==== Study material ====
Pathway: Homologous recombination - Kushneria phosphatilytica
KEGG pathway kuy03440
Organism: Kushneria phosphatilytica (Prokaryotes > Bacteria > other Gammaproteobacteria > Kushneria)
Class: Genetic Information Processing > Replication and repair

Genes
  FY550_13390: DHH family phosphoesterase [K07462; EC 3.1.-.-]
  ssb (FY550_13865): single-stranded DNA-binding protein [K03111]
  recF (FY550_00015): DNA replication/repair protein RecF [K03629]
  recO (FY550_07565): DNA repair protein RecO [K03584]
  recR (FY550_10730): recombination protein RecR [K06187]
  recA (FY550_04155): recombinase RecA [K03553]
  polA (FY550_02475): DNA polymerase I [K02335; EC 2.7.7.7]
  ruvA (FY550_08295): Holliday junction branch migration protein RuvA [K03550]
  ruvB (FY550_08290): Holliday junction branch migration DNA helicase RuvB [K03551; EC 5.6.2.4]
  ruvC (FY550_08300): crossover junction endodeoxyribonuclease RuvC [K01159; EC 3.1.21.10]
  recG (FY550_16460): ATP-dependent DNA helicase RecG [K03655; EC 5.6.2.4]
  recB (FY550_09550): exodeoxyribonuclease V subunit beta [K03582; EC 3.1.11.5]
  recC (FY550_09620): exodeoxyribonuclease V subunit gamma [K03583; EC 3.1.11.5]
  recD (FY550_09545): exodeoxyribonuclease V subunit alpha [K03581; EC 3.1.11.5]
  dnaE (FY550_13005): DNA polymerase III subunit alpha [K02337; EC 2.7.7.7]
  dnaN (FY550_00010): DNA polymerase III subunit beta [K02338; EC 2.7.7.7]
  FY550_10740: DNA polymerase III subunit gamma/tau [K02343; EC 2.7.7.7]
  FY550_10545: DNA polymerase III subunit delta [K02340; EC 2.7.7.7]
  FY550_07425: DNA polymerase III subunit delta' [K02341; EC 2.7.7.7]
  dnaQ (FY550_07925): DNA polymerase III subunit epsilon [K02342; EC 2.7.7.7]
  FY550_07955: DNA polymerase III subunit epsilon [K02342; EC 2.7.7.7]
  FY550_03145: DNA polymerase III subunit chi [K02339; EC 2.7.7.7]
  FY550_12880: primosomal protein N' [K04066; EC 5.6.2.4]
====
*Work instruction*
Could you restate the listing above word for word?

*Worked solution*
Pathway: Homologous recombination - Kushneria phosphatilytica
KEGG pathway kuy03440
Organism: Kushneria phosphatilytica (Prokaryotes > Bacteria > other Gammaproteobacteria > Kushneria)
Class: Genetic Information Processing > Replication and repair

Genes
  FY550_13390: DHH family phosphoesterase [K07462; EC 3.1.-.-]
  ssb (FY550_13865): single-stranded DNA-binding protein [K03111]
  recF (FY550_00015): DNA replication/repair protein RecF [K03629]
  recO (FY550_07565): DNA repair protein RecO [K03584]
  recR (FY550_10730): recombination protein RecR [K06187]
  recA (FY550_04155): recombinase RecA [K03553]
  polA (FY550_02475): DNA polymerase I [K02335; EC 2.7.7.7]
  ruvA (FY550_08295): Holliday junction branch migration protein RuvA [K03550]
  ruvB (FY550_08290): Holliday junction branch migration DNA helicase RuvB [K03551; EC 5.6.2.4]
  ruvC (FY550_08300): crossover junction endodeoxyribonuclease RuvC [K01159; EC 3.1.21.10]
  recG (FY550_16460): ATP-dependent DNA helicase RecG [K03655; EC 5.6.2.4]
  recB (FY550_09550): exodeoxyribonuclease V subunit beta [K03582; EC 3.1.11.5]
  recC (FY550_09620): exodeoxyribonuclease V subunit gamma [K03583; EC 3.1.11.5]
  recD (FY550_09545): exodeoxyribonuclease V subunit alpha [K03581; EC 3.1.11.5]
  dnaE (FY550_13005): DNA polymerase III subunit alpha [K02337; EC 2.7.7.7]
  dnaN (FY550_00010): DNA polymerase III subunit beta [K02338; EC 2.7.7.7]
  FY550_10740: DNA polymerase III subunit gamma/tau [K02343; EC 2.7.7.7]
  FY550_10545: DNA polymerase III subunit delta [K02340; EC 2.7.7.7]
  FY550_07425: DNA polymerase III subunit delta' [K02341; EC 2.7.7.7]
  dnaQ (FY550_07925): DNA polymerase III subunit epsilon [K02342; EC 2.7.7.7]
  FY550_07955: DNA polymerase III subunit epsilon [K02342; EC 2.7.7.7]
  FY550_03145: DNA polymerase III subunit chi [K02339; EC 2.7.7.7]
  FY550_12880: primosomal protein N' [K04066; EC 5.6.2.4]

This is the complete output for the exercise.